(Stored data Opens)

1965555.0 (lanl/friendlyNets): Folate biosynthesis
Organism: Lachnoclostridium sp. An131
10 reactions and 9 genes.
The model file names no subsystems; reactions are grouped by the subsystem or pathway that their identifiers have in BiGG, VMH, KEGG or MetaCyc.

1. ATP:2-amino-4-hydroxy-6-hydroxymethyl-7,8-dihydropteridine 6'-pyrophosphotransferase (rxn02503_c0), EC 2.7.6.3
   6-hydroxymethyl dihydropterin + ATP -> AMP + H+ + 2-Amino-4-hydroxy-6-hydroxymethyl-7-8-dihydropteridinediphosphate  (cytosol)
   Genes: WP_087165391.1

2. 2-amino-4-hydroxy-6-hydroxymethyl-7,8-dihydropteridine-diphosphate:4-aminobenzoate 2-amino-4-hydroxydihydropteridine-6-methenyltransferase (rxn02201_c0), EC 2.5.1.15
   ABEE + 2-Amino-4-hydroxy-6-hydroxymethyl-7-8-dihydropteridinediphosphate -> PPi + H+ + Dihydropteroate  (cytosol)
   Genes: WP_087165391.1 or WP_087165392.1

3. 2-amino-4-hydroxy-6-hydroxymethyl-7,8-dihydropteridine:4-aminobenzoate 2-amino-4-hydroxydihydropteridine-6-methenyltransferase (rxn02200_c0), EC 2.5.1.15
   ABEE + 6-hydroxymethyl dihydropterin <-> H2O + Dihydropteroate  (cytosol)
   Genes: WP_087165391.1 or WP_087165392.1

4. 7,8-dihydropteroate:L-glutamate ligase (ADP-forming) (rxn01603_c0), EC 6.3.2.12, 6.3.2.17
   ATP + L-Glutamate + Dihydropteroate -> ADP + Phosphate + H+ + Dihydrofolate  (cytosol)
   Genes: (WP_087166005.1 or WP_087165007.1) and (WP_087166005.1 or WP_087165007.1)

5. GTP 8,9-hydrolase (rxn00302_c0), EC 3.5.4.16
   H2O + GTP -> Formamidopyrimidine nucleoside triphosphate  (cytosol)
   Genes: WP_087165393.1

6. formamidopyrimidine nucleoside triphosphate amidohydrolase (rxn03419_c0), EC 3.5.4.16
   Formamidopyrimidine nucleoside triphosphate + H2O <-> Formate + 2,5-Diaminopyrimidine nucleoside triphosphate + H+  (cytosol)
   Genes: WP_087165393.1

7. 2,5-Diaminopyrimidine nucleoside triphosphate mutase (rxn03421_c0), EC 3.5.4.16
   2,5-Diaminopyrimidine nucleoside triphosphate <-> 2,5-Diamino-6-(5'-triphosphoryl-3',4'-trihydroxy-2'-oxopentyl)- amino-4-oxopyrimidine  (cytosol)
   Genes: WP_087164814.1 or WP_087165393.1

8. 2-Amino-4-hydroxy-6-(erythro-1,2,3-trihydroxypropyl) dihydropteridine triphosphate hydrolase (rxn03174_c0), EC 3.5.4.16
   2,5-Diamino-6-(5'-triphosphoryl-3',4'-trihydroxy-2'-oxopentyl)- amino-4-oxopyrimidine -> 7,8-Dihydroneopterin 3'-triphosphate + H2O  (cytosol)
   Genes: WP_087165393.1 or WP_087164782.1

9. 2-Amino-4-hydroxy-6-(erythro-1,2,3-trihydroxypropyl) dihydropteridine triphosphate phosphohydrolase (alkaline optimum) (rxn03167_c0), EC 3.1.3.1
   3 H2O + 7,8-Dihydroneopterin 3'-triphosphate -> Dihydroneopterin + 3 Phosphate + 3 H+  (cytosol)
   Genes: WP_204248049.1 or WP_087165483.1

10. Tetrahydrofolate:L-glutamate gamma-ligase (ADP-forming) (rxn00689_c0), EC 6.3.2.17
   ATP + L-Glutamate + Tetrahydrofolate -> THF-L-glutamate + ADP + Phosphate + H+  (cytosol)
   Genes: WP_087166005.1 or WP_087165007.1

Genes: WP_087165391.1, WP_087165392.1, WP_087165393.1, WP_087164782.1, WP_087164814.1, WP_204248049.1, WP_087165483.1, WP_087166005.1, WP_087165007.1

(Stored data Closes)
(Stored data Opens)

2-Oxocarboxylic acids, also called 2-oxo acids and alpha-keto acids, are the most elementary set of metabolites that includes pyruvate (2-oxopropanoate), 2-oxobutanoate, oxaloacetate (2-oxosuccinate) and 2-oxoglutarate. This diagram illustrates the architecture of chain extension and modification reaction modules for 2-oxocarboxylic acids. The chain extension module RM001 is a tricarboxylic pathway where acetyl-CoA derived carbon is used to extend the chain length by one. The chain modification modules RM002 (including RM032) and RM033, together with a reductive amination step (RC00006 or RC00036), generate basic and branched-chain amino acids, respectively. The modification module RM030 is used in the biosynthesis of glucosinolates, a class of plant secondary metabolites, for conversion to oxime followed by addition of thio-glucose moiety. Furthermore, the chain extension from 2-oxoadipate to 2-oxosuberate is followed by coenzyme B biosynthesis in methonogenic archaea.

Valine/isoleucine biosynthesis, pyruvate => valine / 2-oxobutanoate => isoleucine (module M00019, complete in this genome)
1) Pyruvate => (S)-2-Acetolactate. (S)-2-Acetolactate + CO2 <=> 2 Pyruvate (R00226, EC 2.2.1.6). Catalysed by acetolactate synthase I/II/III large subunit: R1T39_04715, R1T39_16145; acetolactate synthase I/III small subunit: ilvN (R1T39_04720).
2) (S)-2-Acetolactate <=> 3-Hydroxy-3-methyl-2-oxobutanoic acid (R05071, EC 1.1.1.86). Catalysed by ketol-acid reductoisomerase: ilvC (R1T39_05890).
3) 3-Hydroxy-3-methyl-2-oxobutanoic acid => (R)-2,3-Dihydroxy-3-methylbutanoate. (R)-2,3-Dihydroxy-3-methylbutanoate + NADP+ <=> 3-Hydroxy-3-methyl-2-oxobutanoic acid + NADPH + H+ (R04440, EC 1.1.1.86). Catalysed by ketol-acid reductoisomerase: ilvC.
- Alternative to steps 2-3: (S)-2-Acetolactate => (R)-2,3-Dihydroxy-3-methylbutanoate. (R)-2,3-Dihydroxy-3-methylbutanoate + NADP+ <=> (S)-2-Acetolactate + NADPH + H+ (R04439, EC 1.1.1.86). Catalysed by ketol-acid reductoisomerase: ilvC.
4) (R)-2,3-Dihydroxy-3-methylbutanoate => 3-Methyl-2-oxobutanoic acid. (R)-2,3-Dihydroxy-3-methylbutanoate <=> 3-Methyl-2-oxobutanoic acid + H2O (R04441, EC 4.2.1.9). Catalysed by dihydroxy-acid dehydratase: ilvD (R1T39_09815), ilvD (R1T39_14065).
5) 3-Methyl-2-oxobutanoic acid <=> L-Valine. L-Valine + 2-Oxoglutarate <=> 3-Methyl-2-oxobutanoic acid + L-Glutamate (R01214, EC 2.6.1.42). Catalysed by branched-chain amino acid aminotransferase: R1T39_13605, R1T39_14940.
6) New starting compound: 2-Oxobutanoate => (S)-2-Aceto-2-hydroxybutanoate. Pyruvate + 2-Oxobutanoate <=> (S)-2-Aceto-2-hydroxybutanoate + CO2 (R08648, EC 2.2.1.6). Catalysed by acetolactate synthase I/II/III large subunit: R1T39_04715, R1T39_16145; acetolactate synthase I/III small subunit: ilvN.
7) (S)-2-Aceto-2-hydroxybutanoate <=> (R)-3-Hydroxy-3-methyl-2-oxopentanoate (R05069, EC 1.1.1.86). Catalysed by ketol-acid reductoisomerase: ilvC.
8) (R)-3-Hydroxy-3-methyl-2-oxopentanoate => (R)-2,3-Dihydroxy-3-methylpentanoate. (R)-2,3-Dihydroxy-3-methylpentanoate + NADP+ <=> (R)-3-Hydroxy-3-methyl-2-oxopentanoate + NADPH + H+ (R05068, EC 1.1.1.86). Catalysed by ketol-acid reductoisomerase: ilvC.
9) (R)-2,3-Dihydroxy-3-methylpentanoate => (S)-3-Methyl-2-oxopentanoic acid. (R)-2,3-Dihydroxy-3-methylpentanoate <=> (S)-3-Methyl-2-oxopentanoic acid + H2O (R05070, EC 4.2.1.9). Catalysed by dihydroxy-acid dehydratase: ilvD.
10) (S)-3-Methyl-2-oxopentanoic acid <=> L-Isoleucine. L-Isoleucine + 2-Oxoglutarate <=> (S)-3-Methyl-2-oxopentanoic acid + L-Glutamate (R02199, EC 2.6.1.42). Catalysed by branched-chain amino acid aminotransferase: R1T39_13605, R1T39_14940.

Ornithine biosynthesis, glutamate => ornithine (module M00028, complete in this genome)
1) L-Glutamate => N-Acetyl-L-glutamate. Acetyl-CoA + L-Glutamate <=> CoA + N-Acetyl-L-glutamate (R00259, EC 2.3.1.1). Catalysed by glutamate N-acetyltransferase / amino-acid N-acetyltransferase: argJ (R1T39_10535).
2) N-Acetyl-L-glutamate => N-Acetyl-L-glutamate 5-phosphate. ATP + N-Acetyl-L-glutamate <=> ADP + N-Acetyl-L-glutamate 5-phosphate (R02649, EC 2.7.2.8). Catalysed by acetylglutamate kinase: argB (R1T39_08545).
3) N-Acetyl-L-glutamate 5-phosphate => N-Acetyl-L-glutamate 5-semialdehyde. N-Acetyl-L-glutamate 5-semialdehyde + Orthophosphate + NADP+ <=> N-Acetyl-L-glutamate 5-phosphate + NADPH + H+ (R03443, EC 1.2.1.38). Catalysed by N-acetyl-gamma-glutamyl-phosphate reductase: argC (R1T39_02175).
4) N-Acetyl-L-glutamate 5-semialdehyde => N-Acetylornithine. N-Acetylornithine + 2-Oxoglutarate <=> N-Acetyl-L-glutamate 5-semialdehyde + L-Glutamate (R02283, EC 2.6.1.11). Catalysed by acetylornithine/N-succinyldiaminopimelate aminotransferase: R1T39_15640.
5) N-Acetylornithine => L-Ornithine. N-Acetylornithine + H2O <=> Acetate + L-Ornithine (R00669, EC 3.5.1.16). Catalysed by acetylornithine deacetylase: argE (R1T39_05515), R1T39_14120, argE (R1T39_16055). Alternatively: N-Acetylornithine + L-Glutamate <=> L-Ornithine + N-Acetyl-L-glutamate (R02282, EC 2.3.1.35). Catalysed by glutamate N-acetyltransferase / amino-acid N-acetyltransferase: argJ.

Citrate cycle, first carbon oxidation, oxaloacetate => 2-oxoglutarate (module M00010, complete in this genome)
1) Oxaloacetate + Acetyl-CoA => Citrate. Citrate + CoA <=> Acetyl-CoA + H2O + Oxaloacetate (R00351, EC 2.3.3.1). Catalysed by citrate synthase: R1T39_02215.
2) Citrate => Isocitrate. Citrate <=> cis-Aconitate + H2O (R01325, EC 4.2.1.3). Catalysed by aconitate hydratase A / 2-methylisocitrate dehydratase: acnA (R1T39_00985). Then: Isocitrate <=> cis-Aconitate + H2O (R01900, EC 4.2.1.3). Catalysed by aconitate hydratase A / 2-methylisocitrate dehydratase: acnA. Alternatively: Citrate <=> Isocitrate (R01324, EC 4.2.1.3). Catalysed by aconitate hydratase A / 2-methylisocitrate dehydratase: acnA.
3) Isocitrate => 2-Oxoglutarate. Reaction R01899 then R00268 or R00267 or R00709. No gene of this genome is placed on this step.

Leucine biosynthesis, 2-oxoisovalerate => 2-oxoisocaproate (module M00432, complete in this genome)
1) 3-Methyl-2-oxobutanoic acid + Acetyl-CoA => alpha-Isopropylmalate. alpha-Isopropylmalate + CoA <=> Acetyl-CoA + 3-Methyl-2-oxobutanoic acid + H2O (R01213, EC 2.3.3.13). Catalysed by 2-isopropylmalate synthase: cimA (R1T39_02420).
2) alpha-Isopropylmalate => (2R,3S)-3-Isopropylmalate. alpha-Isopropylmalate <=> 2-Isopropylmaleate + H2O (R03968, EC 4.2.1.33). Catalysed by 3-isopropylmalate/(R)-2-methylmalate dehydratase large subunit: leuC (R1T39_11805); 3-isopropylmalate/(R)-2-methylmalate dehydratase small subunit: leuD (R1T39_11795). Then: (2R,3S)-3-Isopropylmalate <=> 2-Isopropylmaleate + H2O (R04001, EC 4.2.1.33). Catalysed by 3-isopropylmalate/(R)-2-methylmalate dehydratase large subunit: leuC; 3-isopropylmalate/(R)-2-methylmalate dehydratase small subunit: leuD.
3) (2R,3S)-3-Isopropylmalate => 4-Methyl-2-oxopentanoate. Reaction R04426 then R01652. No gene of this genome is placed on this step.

(Stored data Closes)

Exercise: Copy every line of the records above that holds the word "oxopentanoate".

Response to the exercise:
7) (S)-2-Aceto-2-hydroxybutanoate <=> (R)-3-Hydroxy-3-methyl-2-oxopentanoate (R05069, EC 1.1.1.86). Catalysed by ketol-acid reductoisomerase: ilvC.
8) (R)-3-Hydroxy-3-methyl-2-oxopentanoate => (R)-2,3-Dihydroxy-3-methylpentanoate. (R)-2,3-Dihydroxy-3-methylpentanoate + NADP+ <=> (R)-3-Hydroxy-3-methyl-2-oxopentanoate + NADPH + H+ (R05068, EC 1.1.1.86). Catalysed by ketol-acid reductoisomerase: ilvC.
3) (2R,3S)-3-Isopropylmalate => 4-Methyl-2-oxopentanoate. Reaction R04426 then R01652. No gene of this genome is placed on this step.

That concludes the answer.